■ **Available records**
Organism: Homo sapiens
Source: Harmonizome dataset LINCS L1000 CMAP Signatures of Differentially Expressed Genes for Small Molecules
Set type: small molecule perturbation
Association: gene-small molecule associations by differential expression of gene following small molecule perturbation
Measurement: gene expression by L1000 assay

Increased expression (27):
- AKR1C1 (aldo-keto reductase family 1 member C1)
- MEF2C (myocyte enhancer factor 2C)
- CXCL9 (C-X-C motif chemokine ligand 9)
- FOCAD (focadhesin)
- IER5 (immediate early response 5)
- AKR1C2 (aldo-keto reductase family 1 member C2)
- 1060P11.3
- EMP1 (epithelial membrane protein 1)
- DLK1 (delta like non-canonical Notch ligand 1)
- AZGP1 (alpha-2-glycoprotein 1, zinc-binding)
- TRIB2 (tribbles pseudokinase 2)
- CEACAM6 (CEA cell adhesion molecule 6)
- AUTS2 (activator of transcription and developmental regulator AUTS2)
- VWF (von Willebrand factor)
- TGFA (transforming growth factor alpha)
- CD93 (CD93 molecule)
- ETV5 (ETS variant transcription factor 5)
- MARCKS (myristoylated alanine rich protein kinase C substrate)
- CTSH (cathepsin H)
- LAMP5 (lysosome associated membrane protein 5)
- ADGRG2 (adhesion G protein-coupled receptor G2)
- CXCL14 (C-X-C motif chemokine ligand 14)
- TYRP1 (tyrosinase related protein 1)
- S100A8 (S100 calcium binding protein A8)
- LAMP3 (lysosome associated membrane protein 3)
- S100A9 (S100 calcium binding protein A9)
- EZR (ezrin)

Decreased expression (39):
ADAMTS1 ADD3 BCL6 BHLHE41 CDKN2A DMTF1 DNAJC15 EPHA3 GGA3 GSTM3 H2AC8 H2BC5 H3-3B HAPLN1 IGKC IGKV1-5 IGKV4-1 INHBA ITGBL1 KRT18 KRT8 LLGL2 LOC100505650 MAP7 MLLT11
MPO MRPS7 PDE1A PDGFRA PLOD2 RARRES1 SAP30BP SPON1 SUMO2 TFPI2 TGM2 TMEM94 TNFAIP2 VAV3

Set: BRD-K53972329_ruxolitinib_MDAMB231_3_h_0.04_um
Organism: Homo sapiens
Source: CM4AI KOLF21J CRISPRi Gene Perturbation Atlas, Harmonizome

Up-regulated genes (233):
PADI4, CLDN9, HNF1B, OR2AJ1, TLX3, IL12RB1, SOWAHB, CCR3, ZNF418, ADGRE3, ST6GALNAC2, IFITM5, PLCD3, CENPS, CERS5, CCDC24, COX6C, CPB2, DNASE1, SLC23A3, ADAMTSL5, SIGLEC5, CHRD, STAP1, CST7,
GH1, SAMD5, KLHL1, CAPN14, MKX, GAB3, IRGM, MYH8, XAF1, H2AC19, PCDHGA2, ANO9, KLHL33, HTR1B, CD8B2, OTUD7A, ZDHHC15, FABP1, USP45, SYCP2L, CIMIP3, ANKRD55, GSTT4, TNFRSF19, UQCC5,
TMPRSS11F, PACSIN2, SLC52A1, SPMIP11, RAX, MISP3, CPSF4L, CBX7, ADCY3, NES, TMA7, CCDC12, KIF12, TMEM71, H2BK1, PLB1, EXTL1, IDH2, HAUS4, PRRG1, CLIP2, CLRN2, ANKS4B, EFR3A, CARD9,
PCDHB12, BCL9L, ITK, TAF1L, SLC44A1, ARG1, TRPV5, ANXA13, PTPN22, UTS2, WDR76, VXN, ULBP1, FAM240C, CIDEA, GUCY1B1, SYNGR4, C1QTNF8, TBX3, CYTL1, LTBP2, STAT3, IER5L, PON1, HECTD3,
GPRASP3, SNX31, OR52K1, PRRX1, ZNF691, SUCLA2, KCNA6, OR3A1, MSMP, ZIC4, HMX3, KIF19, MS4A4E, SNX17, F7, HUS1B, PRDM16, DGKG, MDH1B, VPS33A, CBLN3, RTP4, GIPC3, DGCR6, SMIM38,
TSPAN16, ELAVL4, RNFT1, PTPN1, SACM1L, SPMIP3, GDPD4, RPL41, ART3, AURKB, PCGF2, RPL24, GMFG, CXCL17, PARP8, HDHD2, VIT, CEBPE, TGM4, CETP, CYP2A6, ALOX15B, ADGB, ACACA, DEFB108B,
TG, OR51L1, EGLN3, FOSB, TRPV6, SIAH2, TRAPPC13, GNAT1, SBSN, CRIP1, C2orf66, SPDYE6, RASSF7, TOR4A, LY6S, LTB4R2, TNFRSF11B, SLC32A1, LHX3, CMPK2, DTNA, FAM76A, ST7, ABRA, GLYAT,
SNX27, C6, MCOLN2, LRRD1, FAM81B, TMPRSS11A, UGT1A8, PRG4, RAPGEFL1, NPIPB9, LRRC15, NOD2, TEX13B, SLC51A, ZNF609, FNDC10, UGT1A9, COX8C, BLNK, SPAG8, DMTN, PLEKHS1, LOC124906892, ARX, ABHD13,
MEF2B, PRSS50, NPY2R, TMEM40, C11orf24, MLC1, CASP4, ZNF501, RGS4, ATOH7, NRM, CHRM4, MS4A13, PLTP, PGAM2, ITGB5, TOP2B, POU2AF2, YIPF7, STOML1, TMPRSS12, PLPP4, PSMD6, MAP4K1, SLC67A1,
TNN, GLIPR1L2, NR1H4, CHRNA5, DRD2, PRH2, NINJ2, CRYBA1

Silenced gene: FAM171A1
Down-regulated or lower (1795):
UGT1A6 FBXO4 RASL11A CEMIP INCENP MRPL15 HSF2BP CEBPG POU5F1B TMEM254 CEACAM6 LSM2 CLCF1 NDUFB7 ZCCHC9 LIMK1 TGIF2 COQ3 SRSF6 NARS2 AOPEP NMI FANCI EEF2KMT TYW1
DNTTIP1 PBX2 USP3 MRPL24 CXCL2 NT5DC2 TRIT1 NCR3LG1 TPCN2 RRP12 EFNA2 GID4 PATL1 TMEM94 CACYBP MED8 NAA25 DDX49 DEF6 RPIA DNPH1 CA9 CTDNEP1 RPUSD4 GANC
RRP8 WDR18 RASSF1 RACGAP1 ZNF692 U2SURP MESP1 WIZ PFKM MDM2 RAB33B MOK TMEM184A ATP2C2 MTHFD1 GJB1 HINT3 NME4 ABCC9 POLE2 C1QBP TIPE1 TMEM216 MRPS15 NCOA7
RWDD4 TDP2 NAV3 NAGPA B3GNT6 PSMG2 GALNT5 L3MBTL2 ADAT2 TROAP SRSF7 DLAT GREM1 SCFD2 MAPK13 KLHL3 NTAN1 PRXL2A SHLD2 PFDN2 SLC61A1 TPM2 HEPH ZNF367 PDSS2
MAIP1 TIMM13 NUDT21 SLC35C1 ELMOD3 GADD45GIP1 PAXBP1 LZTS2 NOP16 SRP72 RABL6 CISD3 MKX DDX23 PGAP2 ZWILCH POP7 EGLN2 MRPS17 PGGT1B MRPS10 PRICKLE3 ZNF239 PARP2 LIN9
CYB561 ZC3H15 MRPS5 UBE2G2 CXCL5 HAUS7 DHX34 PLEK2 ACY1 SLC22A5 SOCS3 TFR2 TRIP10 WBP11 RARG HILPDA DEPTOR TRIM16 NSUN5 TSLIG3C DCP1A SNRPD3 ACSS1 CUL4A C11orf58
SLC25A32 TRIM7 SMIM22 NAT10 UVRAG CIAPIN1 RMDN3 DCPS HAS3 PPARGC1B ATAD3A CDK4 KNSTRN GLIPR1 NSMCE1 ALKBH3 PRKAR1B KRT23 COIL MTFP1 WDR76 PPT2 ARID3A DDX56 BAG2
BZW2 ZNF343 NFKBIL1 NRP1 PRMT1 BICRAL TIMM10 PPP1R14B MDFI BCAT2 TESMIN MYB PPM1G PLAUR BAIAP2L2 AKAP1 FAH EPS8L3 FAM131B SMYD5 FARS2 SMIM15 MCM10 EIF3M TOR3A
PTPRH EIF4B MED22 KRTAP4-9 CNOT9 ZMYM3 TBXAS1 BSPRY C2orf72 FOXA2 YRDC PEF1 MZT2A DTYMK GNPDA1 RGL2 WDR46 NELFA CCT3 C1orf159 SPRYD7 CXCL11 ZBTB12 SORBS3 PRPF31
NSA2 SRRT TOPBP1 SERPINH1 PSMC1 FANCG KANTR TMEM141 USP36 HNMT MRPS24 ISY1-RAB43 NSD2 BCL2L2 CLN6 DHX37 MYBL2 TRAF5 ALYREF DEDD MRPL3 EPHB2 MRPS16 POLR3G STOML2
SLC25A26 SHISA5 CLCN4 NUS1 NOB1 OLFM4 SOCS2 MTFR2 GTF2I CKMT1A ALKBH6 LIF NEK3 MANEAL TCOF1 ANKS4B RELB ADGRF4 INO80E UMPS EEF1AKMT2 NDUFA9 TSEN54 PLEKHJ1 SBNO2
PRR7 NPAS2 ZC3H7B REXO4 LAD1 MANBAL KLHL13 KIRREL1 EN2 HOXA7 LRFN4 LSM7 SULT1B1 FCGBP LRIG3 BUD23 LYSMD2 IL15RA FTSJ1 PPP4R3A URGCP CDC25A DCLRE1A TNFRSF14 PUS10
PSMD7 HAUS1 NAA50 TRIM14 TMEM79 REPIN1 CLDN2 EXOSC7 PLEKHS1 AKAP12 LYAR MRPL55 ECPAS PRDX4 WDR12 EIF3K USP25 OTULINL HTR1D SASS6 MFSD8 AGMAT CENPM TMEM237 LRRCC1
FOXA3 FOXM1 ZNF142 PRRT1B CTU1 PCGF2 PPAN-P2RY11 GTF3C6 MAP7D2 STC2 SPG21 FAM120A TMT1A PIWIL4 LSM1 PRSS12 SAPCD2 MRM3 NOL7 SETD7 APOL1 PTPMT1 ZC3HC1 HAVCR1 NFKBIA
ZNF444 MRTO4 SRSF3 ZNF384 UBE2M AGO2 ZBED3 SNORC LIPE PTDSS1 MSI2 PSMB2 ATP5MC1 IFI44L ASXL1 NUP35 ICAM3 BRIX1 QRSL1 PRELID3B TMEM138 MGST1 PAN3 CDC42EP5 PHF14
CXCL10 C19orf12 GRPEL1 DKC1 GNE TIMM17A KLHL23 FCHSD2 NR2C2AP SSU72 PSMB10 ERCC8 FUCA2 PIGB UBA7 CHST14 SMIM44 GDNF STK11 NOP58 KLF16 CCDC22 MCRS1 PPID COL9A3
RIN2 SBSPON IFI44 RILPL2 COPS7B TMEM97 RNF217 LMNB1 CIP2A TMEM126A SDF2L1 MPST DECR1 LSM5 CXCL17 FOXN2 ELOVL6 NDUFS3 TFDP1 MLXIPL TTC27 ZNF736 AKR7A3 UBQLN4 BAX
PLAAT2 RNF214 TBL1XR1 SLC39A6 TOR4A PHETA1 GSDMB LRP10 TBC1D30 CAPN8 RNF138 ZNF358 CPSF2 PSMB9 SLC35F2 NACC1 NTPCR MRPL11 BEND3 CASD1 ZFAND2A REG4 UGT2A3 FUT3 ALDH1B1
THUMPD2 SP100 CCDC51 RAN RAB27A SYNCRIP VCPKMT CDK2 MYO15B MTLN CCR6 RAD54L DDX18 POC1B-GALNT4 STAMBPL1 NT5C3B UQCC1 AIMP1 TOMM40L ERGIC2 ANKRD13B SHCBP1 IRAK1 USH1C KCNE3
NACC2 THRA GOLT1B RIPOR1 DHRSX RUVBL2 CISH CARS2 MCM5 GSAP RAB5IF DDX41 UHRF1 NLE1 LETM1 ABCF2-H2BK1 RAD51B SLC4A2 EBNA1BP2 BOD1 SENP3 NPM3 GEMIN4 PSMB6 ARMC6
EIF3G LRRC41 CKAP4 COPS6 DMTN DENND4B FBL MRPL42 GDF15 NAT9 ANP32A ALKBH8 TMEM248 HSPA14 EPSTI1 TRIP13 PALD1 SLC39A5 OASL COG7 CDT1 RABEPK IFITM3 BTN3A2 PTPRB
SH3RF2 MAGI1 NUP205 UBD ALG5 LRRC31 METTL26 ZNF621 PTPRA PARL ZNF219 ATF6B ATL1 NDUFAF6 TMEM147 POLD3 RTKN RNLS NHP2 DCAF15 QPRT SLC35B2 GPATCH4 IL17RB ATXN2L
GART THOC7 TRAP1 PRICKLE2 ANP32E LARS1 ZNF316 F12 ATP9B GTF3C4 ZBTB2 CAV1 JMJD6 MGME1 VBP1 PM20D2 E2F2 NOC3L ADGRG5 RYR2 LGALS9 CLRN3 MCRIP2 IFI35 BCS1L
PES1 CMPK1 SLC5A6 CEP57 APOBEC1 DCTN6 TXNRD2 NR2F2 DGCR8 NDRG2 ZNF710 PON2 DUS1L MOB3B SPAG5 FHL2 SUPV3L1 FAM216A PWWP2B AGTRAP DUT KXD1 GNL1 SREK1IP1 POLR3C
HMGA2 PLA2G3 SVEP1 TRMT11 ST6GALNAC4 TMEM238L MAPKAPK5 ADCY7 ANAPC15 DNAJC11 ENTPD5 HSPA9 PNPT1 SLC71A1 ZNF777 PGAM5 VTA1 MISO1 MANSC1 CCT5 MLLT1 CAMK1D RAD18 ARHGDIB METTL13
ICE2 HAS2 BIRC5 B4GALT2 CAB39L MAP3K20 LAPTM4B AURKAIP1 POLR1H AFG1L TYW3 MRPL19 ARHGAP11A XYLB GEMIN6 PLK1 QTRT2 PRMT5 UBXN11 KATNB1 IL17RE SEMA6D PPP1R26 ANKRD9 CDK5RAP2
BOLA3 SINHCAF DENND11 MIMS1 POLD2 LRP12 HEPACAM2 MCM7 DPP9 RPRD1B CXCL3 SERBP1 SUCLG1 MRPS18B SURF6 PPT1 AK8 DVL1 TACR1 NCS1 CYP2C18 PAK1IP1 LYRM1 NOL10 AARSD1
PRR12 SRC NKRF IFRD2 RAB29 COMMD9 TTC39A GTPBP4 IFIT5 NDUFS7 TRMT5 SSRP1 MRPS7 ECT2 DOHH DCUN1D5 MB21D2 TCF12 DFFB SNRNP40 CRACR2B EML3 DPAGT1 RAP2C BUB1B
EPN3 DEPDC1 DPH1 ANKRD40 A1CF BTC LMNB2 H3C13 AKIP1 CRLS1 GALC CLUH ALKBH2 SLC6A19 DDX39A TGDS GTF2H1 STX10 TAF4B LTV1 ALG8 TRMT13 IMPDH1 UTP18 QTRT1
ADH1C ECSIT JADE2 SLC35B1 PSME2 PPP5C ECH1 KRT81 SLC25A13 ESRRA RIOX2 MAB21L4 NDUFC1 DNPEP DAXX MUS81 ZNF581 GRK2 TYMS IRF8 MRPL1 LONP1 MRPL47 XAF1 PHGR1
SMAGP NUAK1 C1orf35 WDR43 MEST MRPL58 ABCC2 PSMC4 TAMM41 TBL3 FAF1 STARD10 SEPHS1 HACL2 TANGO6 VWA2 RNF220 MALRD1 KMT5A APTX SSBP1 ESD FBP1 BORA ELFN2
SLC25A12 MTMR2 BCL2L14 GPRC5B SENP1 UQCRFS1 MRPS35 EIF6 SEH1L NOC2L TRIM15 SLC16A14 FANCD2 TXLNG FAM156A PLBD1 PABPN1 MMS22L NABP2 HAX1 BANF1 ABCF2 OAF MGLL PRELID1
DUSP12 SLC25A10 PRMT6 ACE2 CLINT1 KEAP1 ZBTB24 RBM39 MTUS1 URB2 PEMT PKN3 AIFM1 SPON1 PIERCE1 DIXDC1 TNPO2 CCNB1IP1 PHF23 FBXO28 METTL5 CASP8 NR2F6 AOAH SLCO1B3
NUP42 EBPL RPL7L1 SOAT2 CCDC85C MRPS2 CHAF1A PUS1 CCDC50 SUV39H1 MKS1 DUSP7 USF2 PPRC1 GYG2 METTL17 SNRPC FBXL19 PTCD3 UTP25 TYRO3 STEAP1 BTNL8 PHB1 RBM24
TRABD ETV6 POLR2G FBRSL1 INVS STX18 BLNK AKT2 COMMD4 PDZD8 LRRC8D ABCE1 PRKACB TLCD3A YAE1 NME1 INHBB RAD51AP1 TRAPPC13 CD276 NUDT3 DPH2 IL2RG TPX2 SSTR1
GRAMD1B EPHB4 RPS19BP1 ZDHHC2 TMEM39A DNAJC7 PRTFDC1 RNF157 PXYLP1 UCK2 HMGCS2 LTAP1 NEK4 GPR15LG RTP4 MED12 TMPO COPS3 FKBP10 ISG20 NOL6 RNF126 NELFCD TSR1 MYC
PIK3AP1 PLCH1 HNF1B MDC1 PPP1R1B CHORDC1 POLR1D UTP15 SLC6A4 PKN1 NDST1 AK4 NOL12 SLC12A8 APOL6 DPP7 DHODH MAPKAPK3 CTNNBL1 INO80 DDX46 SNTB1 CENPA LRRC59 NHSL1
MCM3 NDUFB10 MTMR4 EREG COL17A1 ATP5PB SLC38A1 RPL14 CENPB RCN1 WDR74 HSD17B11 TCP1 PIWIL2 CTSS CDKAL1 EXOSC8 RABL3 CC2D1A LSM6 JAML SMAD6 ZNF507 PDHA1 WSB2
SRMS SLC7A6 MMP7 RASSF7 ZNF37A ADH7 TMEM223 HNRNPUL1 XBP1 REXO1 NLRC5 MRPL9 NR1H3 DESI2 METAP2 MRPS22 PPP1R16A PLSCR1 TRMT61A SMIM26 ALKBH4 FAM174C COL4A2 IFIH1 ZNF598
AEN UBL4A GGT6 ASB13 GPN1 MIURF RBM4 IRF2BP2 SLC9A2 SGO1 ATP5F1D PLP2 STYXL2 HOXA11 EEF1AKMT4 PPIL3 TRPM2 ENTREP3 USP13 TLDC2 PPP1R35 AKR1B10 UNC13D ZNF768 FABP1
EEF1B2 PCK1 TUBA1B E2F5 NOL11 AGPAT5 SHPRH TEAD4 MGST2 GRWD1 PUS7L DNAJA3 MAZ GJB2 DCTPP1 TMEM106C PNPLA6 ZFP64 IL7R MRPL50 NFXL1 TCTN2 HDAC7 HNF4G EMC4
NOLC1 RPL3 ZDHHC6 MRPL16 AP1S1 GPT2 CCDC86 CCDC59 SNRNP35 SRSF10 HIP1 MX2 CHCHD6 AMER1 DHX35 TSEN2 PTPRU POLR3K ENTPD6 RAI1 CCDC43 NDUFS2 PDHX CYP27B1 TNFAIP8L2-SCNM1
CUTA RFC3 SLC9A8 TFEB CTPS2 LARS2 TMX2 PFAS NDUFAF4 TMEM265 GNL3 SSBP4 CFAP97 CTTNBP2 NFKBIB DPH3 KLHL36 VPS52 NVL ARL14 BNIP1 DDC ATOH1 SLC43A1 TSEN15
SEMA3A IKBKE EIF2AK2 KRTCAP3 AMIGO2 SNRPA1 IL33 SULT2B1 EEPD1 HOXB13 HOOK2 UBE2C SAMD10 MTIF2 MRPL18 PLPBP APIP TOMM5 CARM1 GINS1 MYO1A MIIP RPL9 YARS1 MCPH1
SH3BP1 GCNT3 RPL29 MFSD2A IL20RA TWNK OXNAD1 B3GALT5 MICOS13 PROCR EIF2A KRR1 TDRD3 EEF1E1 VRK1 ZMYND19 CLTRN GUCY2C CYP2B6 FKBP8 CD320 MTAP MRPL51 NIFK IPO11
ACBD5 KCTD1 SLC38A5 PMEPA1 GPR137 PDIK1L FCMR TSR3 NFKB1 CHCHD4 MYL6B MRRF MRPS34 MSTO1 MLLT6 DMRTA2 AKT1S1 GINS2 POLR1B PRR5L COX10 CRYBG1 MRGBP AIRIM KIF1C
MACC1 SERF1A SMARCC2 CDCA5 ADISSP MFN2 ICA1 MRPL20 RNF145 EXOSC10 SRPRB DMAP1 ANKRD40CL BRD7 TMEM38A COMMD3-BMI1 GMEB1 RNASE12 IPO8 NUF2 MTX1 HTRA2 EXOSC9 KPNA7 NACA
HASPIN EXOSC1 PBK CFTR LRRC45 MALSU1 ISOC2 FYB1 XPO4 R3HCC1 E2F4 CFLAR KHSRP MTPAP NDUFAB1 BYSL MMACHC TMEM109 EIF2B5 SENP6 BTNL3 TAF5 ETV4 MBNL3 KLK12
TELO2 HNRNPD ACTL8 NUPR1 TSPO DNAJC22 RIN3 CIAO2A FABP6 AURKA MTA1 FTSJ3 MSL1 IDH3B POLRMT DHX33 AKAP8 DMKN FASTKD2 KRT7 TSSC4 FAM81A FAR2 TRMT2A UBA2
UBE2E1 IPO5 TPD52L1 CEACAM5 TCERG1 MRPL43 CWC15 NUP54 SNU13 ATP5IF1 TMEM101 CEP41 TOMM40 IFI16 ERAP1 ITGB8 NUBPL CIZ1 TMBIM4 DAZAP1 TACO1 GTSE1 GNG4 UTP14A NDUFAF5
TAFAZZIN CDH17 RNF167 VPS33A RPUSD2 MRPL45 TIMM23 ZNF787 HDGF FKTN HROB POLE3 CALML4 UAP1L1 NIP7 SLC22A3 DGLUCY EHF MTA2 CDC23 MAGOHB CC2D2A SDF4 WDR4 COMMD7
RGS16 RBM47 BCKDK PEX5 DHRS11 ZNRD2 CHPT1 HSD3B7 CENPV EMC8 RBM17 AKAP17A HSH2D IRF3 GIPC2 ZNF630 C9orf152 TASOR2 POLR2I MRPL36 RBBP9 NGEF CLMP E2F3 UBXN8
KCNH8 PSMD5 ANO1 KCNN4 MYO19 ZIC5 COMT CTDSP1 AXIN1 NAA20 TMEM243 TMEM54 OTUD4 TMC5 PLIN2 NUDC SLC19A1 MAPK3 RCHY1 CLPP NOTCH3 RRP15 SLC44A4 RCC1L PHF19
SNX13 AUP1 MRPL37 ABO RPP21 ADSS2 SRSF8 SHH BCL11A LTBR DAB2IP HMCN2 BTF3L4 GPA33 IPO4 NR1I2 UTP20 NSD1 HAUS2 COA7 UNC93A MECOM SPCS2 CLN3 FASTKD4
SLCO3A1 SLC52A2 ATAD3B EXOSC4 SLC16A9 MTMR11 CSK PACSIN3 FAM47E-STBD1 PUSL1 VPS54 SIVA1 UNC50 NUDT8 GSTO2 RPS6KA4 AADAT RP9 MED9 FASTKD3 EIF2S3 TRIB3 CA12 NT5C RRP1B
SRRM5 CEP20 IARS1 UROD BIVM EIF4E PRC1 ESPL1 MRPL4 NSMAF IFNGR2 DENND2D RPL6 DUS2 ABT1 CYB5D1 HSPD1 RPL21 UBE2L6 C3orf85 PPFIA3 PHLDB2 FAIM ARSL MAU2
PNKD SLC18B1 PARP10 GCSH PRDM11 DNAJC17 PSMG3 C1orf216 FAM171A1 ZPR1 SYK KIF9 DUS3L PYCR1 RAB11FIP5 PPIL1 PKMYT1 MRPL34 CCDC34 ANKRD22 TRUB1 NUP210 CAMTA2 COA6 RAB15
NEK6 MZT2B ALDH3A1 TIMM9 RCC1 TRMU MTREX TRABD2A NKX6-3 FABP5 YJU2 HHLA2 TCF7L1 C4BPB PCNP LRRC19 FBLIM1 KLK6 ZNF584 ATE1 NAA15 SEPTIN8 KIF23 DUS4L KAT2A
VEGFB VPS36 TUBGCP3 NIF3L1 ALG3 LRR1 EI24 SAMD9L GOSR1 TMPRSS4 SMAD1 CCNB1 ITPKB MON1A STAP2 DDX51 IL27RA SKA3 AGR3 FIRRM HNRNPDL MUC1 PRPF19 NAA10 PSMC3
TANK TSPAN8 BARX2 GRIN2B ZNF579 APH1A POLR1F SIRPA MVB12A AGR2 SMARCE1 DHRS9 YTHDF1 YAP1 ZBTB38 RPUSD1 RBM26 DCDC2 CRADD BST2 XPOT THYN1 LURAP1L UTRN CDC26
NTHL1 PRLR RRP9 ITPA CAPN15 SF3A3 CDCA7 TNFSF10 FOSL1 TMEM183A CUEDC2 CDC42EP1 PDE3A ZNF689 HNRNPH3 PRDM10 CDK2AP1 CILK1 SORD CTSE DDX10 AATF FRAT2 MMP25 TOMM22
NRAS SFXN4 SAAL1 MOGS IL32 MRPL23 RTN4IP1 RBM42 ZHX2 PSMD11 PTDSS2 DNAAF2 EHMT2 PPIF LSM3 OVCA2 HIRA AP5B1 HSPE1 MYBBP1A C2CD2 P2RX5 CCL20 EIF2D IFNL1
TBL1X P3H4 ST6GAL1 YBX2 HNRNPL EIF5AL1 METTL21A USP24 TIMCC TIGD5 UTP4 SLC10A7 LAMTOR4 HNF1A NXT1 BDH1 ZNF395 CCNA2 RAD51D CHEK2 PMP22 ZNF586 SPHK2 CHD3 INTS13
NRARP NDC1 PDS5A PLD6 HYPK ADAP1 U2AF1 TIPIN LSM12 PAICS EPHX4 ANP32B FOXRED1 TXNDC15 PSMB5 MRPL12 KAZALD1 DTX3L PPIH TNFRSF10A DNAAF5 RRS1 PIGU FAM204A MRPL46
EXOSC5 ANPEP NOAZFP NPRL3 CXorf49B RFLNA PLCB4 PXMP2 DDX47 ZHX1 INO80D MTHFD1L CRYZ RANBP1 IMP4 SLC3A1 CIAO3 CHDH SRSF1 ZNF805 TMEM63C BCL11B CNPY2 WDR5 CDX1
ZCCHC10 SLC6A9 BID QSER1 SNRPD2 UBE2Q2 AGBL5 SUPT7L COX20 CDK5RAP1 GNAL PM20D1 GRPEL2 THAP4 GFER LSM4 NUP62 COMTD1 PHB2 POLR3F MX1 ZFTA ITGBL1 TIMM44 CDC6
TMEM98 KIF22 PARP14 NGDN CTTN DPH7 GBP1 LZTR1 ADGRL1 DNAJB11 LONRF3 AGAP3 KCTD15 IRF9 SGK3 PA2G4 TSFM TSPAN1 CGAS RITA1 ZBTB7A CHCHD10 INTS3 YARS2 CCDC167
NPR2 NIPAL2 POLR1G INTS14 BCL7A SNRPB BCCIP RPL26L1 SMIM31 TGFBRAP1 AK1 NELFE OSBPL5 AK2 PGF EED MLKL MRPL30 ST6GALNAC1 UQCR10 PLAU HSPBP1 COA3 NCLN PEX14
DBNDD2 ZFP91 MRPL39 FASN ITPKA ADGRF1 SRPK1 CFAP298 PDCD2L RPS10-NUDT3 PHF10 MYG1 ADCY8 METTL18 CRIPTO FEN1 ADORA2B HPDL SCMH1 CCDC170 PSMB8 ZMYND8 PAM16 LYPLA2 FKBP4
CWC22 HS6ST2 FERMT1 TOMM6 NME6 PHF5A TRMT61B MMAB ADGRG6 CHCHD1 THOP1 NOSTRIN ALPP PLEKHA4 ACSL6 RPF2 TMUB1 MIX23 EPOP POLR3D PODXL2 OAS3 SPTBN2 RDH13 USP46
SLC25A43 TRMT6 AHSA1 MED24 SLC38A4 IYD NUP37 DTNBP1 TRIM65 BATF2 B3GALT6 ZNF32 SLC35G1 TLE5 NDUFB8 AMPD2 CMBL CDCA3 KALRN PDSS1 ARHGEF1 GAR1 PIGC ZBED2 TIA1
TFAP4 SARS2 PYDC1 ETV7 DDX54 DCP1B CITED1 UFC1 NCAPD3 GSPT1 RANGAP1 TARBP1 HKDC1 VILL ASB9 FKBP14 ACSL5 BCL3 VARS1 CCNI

■ **What you need to do**
In the entries above, find the line holding "EPN3 DEPDC1 DPH1" and the line holding "ADH1C ECSIT JADE2"; print both of them and every line between, exactly, and nothing else.

■ **Solution to the exercise**
EPN3 DEPDC1 DPH1 ANKRD40 A1CF BTC LMNB2 H3C13 AKIP1 CRLS1 GALC CLUH ALKBH2 SLC6A19 DDX39A TGDS GTF2H1 STX10 TAF4B LTV1 ALG8 TRMT13 IMPDH1 UTP18 QTRT1
ADH1C ECSIT JADE2 SLC35B1 PSME2 PPP5C ECH1 KRT81 SLC25A13 ESRRA RIOX2 MAB21L4 NDUFC1 DNPEP DAXX MUS81 ZNF581 GRK2 TYMS IRF8 MRPL1 LONP1 MRPL47 XAF1 PHGR1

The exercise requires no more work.